▸ TASK OBJECTIVE
The line containing "NAD | L-Glutamate" and every line after it, through the last line of the records, are to be transcribed exactly, and nothing else.

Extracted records
- - - - -

Glutamate metabolism in Methylobacterium aquaticum MA 22A
Subsystem of EMBL GEMs Methylobacterium aquaticum MA 22A, a genome-scale metabolic model of Methylobacterium aquaticum MA 22A. It holds 4 reactions and 11 genes.
The model file names no subsystems; reactions are grouped by the subsystem or pathway that their identifiers have in BiGG, VMH, KEGG or MetaCyc.

reaction | equation | compartment | EC | gene rule | PMID
Glutamine synthetase | ATP + L-Glutamate + Ammonium -> ADP + L-Glutamine + H+ + Phosphate | cytosol | 6.3.1.2 | WP_060845474.1 or WP_060846282.1 or WP_060847111.1 or WP_060850977.1 | -
Glutaminase | L-Glutamine + H2O -> L-Glutamate + Ammonium | cytosol | 6.3.5.5 | WP_060845944.1 or WP_060846454.1 or WP_060847109.1 or WP_060847815.1 | -
Glutamate dehydrogenase  NAD | L-Glutamate + H2O + NAD+ -> 2-Oxoglutarate + H+ + NADH + Ammonium | cytosol | 1.4.1.4 | WP_082742833.1 | -
Glutamate synthase (NADPH) | 2-Oxoglutarate + L-Glutamine + H+ + NADPH -> 2 L-Glutamate + NADP+ | cytosol | 1.4.1.13 | WP_060848456.1 and WP_060848458.1 | -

- - - - -

▸ SOLVED EXERCISE
Glutamate dehydrogenase  NAD | L-Glutamate + H2O + NAD+ -> 2-Oxoglutarate + H+ + NADH + Ammonium | cytosol | 1.4.1.4 | WP_082742833.1 | -
Glutamate synthase (NADPH) | 2-Oxoglutarate + L-Glutamine + H+ + NADPH -> 2 L-Glutamate + NADP+ | cytosol | 1.4.1.13 | WP_060848456.1 and WP_060848458.1 | -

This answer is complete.